本研究的目的是在多模式治疗时代到来之前的常规临床护理条件下,分析某大学外科中心胃癌患者管理中的流行病学参数、治疗相关数据和预后因素。通过将我们的数据与多中心质量保证试验[德国胃癌研究 - GGCS(1992年)和东德胃癌研究 - EGGCS(2004年)]相关联进行分析,我们旨在为我们机构提供内部质量控制工具,并为未来考虑不断发展的(多模式)治疗方法的实施及其对治疗结果影响的分析提供比较基础。

材料与方法

对在特定10年期间在单一机构接受治疗的胃癌患者的前瞻性收集数据进行回顾性分析,并对术后早期结果的危险因素进行多变量分析。

结果

从1993年4月1日至2003年3月31日,共治疗了328例胃癌患者。与EGGCS队列相比,局部晚期和近端肿瘤患者的比例更高。272例患者(82.9%)接受了根治性手术;其中88.4%实现了R0切除(EGGCS/GGCS:82.5%/71.5%)。68.2%的患者接受了术前腔内超声检查(EUS)(EGGCS:27.4%);在研究期间接受EUS检查的患者比例有所增加。EUS对T分期的诊断准确率为50.6%(EGGCS:42.6%)。77.2%有根治性手术意向的手术患者接受了胃切除术(EGGCS/GGCS:79.8%/71.1%)。食管空肠吻合口漏的发生率略高于EGGCS(5.9%)和GGCS(7.2%)(8.8%);然而,与多中心质量保证研究结果(EGGCS发病率45%;EGGCS/GGCS死亡率8%/8.9%)相比,术后发病率(36.1%)和术后早期死亡率(5.3%)并未增加。
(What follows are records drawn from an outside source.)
PlantSEED subsystem: V-Type ATP synthase (vacuolar)

Organism: Erythranthe guttata. PlantSEED functional roles with their genes and reactions; genes were assigned by protein similarity to curated Arabidopsis enzymes.

V-type ATP synthase subunit A (EC 3.6.3.14)
  genes: Migut.I01199.1, Migut.D00889.1
  ADP [inside] + Phosphate [inside] + 4 H+ [outside] <=> H2O [inside] + ATP [inside] + 3 H+ [inside]
V-type ATP synthase subunit B (EC 3.6.3.14)
  genes: Migut.N01331.1, Migut.B00060.1
  ADP [inside] + Phosphate [inside] + 4 H+ [outside] <=> H2O [inside] + ATP [inside] + 3 H+ [inside]
V-type ATP synthase subunit C (EC 3.6.3.14)
  genes: Migut.D01225.1
  ADP [inside] + Phosphate [inside] + 4 H+ [outside] <=> H2O [inside] + ATP [inside] + 3 H+ [inside]
V-type ATP synthase subunit D (EC 3.6.3.14)
  genes: Migut.J00093.1
  ADP [inside] + Phosphate [inside] + 4 H+ [outside] <=> H2O [inside] + ATP [inside] + 3 H+ [inside]
V-type ATP synthase subunit E (EC 3.6.3.14)
  genes: Migut.D02418.1, Migut.D02402.1, Migut.N02467.1
  ADP [inside] + Phosphate [inside] + 4 H+ [outside] <=> H2O [inside] + ATP [inside] + 3 H+ [inside]
V-type ATP synthase subunit F (EC 3.6.3.14)
  genes: Migut.D00367.1
  ADP [inside] + Phosphate [inside] + 4 H+ [outside] <=> H2O [inside] + ATP [inside] + 3 H+ [inside]
V-type ATP synthase subunit G (EC 3.6.3.14)
  genes: Migut.F00924.1, Migut.C01296.1
  ADP [inside] + Phosphate [inside] + 4 H+ [outside] <=> H2O [inside] + ATP [inside] + 3 H+ [inside]
V-type ATP synthase subunit H (EC 3.6.3.14)
  genes: Migut.F02084.1, Migut.F01837.1
  ADP [inside] + Phosphate [inside] + 4 H+ [outside] <=> H2O [inside] + ATP [inside] + 3 H+ [inside]

Class: Energy; Nucleic acids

72.6%的病例进行了D2淋巴结清扫(EGGCS:70.9%)。多变量分析显示脾切除术是术后发病的独立危险因素,ASA状态3或4是术后早期死亡的独立危险因素。在研究期间,胃癌手术中进行脾切除术的比例大幅下降。

结论

术前诊断能够在近90%的患者中准确预测可切除性,这大大高于EGGCS和GGCS的相应结果。未来,随着治疗概念的分期依赖性分化得到认可,更广泛地使用EUS将发挥越来越大的作用。然而,EUS的诊断准确率需要提高。我们的术后早期结果数据表明,尽管我们的患者具有使手术风险更高的明显特征,但我们机构仍达到了EGGCS确立的胃癌护理质量标准。除了是内部质量控制的宝贵工具外,我们的研究为与正在进行的胃癌治疗未来发展分析进行比较提供了良好基础。